I am new to this group since the middle of October, 2006. I am

waiting for a mastectomy on December 11, 2006. I have my first

appointment this coming Monday with my oncologist and a follow up

appointment with my surgeon to make sure my husband and I have all

questions answered before surgery.

I love your attitude and you give me hope that this breast cancer is

beatable. I know each situation is different but the comradery and

the sisterhood in all of this is very helpful.

Take care and I will keep you in my prayers.

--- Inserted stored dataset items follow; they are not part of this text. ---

Fatty acid biosynthesis in uncultured Selenomonadales bacterium RUG048 (metagenomic species pangenome msp_1024)
Subsystem of Gut microbiome atlas model msp_1024, a genome-scale metabolic model of uncultured Selenomonadales bacterium RUG048 (metagenomic species pangenome msp_1024). It holds 34 reactions.
The model file names no subsystems; reactions are grouped by the subsystem or pathway that their identifiers have in BiGG, VMH, KEGG or MetaCyc.

- ATP + Acetyl-CoA + H2CO3 ⇌ ADP + Phosphate + H+ + Malonyl-CoA in the cytosol. Acetyl-CoA:carbon-dioxide ligase (ADP-forming) (EC 6.4.1.2), no gene assigned.
- Malonyl-CoA + ACP ⇌ CoA + Malonyl-acyl-carrierprotein- in the cytosol. malonyl-ACP:[acyl-carrier-protein] transferase (EC 2.3.1.0, 2.3.1.39, 2.3.1.85, 2.3.1.86), no gene assigned.
- H+ + Octanoyl-ACP + Malonyl-acyl-carrierprotein- → CO2 + 3-oxodecanoyl-acp + ACP in the cytosol. Octanoyl-[acyl-carrier protein]:malonyl-[acyl-carrier-protein] (EC 2.3.1.41, 2.3.1.85, 2.3.1.86, 2.3.1.179, 2.3.1.180), no gene assigned.
- NADPH + H+ + 3-oxodecanoyl-acp → NADP + (R)-3-Hydroxydecanoyl-[acyl-carrier protein] in the cytosol. (3R)-3-Hydroxydecanoyl-[acyl-carrier-protein]:NADP+ oxidoreductase (EC 1.1.1.100, 2.3.1.85, 2.3.1.86), no gene assigned.
- (R)-3-Hydroxydecanoyl-[acyl-carrier protein] ⇌ H2O + (2E)-Decenoyl-[acp] in the cytosol. (3R)-3-Hydroxybutanoyl-[acyl-carrier-protein] hydro-lyase (EC 2.3.1.85, 2.3.1.86, 4.2.1.58, 4.2.1.60, 4.2.1.61), no gene assigned.
- NADH + H+ + (2E)-Decenoyl-[acp] → NAD + Decanoyl-ACP in the cytosol. Decanoyl-[acyl-carrier protein]:malonyl-CoA (EC 1.3.1.9, 2.3.1.86), no gene assigned.
- H+ + Decanoyl-ACP + Malonyl-acyl-carrierprotein- → CO2 + 3-oxododecanoyl-acp + ACP in the cytosol. Decanoyl-[acyl-carrier protein]:malonyl-[acyl-carrier-protein] (EC 2.3.1.41, 2.3.1.85, 2.3.1.86, 2.3.1.179, 2.3.1.180), no gene assigned.
- NADPH + H+ + 3-oxododecanoyl-acp → NADP + D-3-Hydroxydodecanoyl-[acp] in the cytosol. (3R)-3-Hydroxydodecanoyl-[acyl-carrier-protein]:NADP+ oxidoreductase (EC 1.1.1.100, 2.3.1.85, 2.3.1.86), no gene assigned.
- D-3-Hydroxydodecanoyl-[acp] ⇌ H2O + (2E)-Dodecenoyl-[acp] in the cytosol. (3R)-3-Hydroxybutanoyl-[acyl-carrier-protein] hydro-lyase (EC 2.3.1.85, 2.3.1.86, 4.2.1.58, 4.2.1.60, 4.2.1.61), no gene assigned.
- NADH + H+ + (2E)-Dodecenoyl-[acp] → NAD + Dodecanoyl-ACP in the cytosol. Dodecanoyl-[acyl-carrier protein]:malonyl-CoA (EC 1.3.1.9, 2.3.1.86), no gene assigned.
- H+ + Dodecanoyl-ACP + Malonyl-acyl-carrierprotein- → CO2 + 3-oxotetradecanoyl-acp + ACP in the cytosol. dodecanoyl-[acyl-carrier-protein]:malonyl-[acyl-carrier-protein] (EC 2.3.1.41, 2.3.1.85, 2.3.1.86, 2.3.1.179, 2.3.1.180), no gene assigned.
- NADPH + H+ + 3-oxotetradecanoyl-acp → NADP + HMA in the cytosol. (3R)-3-Hydroxytetradecanoyl-[acyl-carrier-protein]:NADP+ (EC 1.1.1.100, 2.3.1.85, 2.3.1.86), no gene assigned.
- HMA ⇌ H2O + (2E)-Tetradecenoyl-[acp] in the cytosol. (3R)-3-Hydroxypalmitoyl-[acyl-carrier-protein] hydro-lyase (EC 2.3.1.85, 2.3.1.86, 4.2.1.61), no gene assigned.
- NADH + H+ + (2E)-Tetradecenoyl-[acp] → NAD + Myristoyl-ACP in the cytosol. Tetradecanoyl-[acyl-carrier protein]:malonyl-CoA (EC 1.3.1.9, 2.3.1.86), no gene assigned.
- H+ + Myristoyl-ACP + Malonyl-acyl-carrierprotein- → CO2 + 3-oxohexadecanoyl-acp + ACP in the cytosol. Tetradecanoyl-[acyl-carrier protein]:malonyl-[acyl-carrier-protein] (EC 2.3.1.41, 2.3.1.85, 2.3.1.86, 2.3.1.179, 2.3.1.180), no gene assigned.
- NADPH + H+ + 3-oxohexadecanoyl-acp → NADP + R-3-hydroxypalmitoyl-acyl-carrierprotein- in the cytosol. (3R)-3-Hydroxypalmitoyl-[acyl-carrier-protein]:NADP+ oxidoreductase (EC 1.1.1.100, 2.3.1.85, 2.3.1.86), no gene assigned.
- R-3-hydroxypalmitoyl-acyl-carrierprotein- ⇌ H2O + (2E)-Hexadecenoyl-[acp] in the cytosol. (3R)-3-Hydroxypalmitoyl-[acyl-carrier-protein] hydro-lyase (EC 2.3.1.85, 2.3.1.86, 4.2.1.61), no gene assigned.
- NADH + H+ + (2E)-Hexadecenoyl-[acp] → NAD + hexadecanoyl-acp in the cytosol. Hexadecanoyl-[acyl-carrier protein]:malonyl-CoA (EC 1.3.1.9, 2.3.1.86), no gene assigned.
- H+ + Butyryl-ACP + Malonyl-acyl-carrierprotein- → CO2 + 3-Oxohexanoyl-[acp] + ACP in the cytosol. butyryl-[acyl-carrier protein]:malonyl-[acyl-carrier-protein] (EC 2.3.1.41, 2.3.1.85, 2.3.1.86, 2.3.1.179, 2.3.1.180), no gene assigned.
- NADPH + H+ + 3-Oxohexanoyl-[acp] → NADP + D-3-Hydroxyhexanoyl-[acp] in the cytosol. (3R)-3-Hydroxyhexanoyl-[acyl-carrier-protein]:NADP+ oxidoreductase (EC 1.1.1.100, 2.3.1.85, 2.3.1.86), no gene assigned.
- D-3-Hydroxyhexanoyl-[acp] ⇌ H2O + (2E)-Hexenoyl-[acp] in the cytosol. (3R)-3-Hydroxybutanoyl-[acyl-carrier-protein] hydro-lyase (EC 2.3.1.85, 2.3.1.86, 4.2.1.58), no gene assigned.
- NADH + H+ + (2E)-Hexenoyl-[acp] → NAD + Hexanoyl-ACP in the cytosol. Hexanoyl-[acyl-carrier protein]:malonyl-CoA (EC 1.3.1.9, 2.3.1.86), no gene assigned.
- H+ + Hexanoyl-ACP + Malonyl-acyl-carrierprotein- → CO2 + 3-oxooctanoyl-acp + ACP in the cytosol. hexanoyl-[acyl-carrier protein]:malonyl-[acyl-carrier-protein] (EC 2.3.1.41, 2.3.1.85, 2.3.1.86, 2.3.1.179, 2.3.1.180), no gene assigned.
- NADPH + H+ + 3-oxooctanoyl-acp → NADP + (R)-3-Hydroxyoctanoyl-[acyl-carrier protein] in the cytosol. (3R)-3-Hydroxyoctanoyl-[acyl-carrier-protein]:NADP+ oxidoreductase (EC 1.1.1.100, 2.3.1.85, 2.3.1.86), no gene assigned.
- (R)-3-Hydroxyoctanoyl-[acyl-carrier protein] ⇌ H2O + (2E)-Octenoyl-[acp] in the cytosol. (3R)-3-Hydroxybutanoyl-[acyl-carrier-protein] hydro-lyase (EC 2.3.1.85, 2.3.1.86, 4.2.1.58, 4.2.1.59, 4.2.1.61), no gene assigned.
- NADH + H+ + (2E)-Octenoyl-[acp] → NAD + Octanoyl-ACP in the cytosol. Octanoyl-[acyl-carrier protein]:malonyl-CoA (EC 1.3.1.9, 2.3.1.86), no gene assigned.
- H+ + Malonyl-acyl-carrierprotein- + Acetyl-ACP → CO2 + Acetoacetyl-ACP + ACP in the cytosol. Acyl-[acyl-carrier-protein]:malonyl-[acyl-carrier-protein] (EC 2.3.1.41, 2.3.1.85, 2.3.1.86, 2.3.1.179, 2.3.1.180), no gene assigned.
- NADP + (R)-3-Hydroxybutanoyl-[acyl-carrier protein] ⇌ NADPH + H+ + Acetoacetyl-ACP in the cytosol. (3R)-3-Hydroxybutanoyl-[acyl-carrier protein]:NADP+ oxidoreductase (EC 1.1.1.100, 2.3.1.85, 2.3.1.86), no gene assigned.
- ATP + CoA + H+ + Palmitate → PPi + AMP + Palmitoyl-CoA in the cytosol. Palmitate:CoA ligase (AMP-forming) (EC 6.2.1.3), no gene assigned.
- (R)-3-Hydroxybutanoyl-[acyl-carrier protein] ⇌ H2O + But-2-enoyl-[acyl-carrier protein] in the cytosol. (3R)-3-Hydroxybutanoyl-[acyl-carrier-protein] hydro-lyase (EC 4.2.1.58), no gene assigned.
- NADH + H+ + But-2-enoyl-[acyl-carrier protein] → NAD + Butyryl-ACP in the cytosol. Butyryl-[acyl-carrier protein]:malonyl-CoA (EC 1.3.1.9, 2.3.1.86), no gene assigned.
- NADPH + H+ + 3-Oxostearoyl-[acp] → NADP + 3-Hydroxystearoyl-[acp] in the cytosol. 3oxoacyl-acp reductase (c18:0) (EC 1.1.1.100), no gene assigned.
- H2O + (2E)-Octadecenoyl-[acp] → 3-Hydroxystearoyl-[acp] in the cytosol. 3hydroxyacyl-acp dehydratase (c18:0) (EC 4.2.1.-), no gene assigned.
- NADH + H+ + (2E)-Octadecenoyl-[acp] → NAD + Stearoyl-[acyl-carrier protein] in the cytosol. rxn07579 (EC 1.3.1.-), no gene assigned.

Happy Holidays and God bless you.

Jan Koelsch

jkoelsch1950@...

>

> Had my first chemo appointment yesterday. Glad to have done that

> because as you all said...it's not as bad as you think it might

be.

> Had a combination of Taxotere, Cytoxan and Adriamycin with a little

> Dexamethazone thrown in for good measure. Having a bit of a

problem

> sleeping. I think the Daxamethazone is making me somewhat hyper.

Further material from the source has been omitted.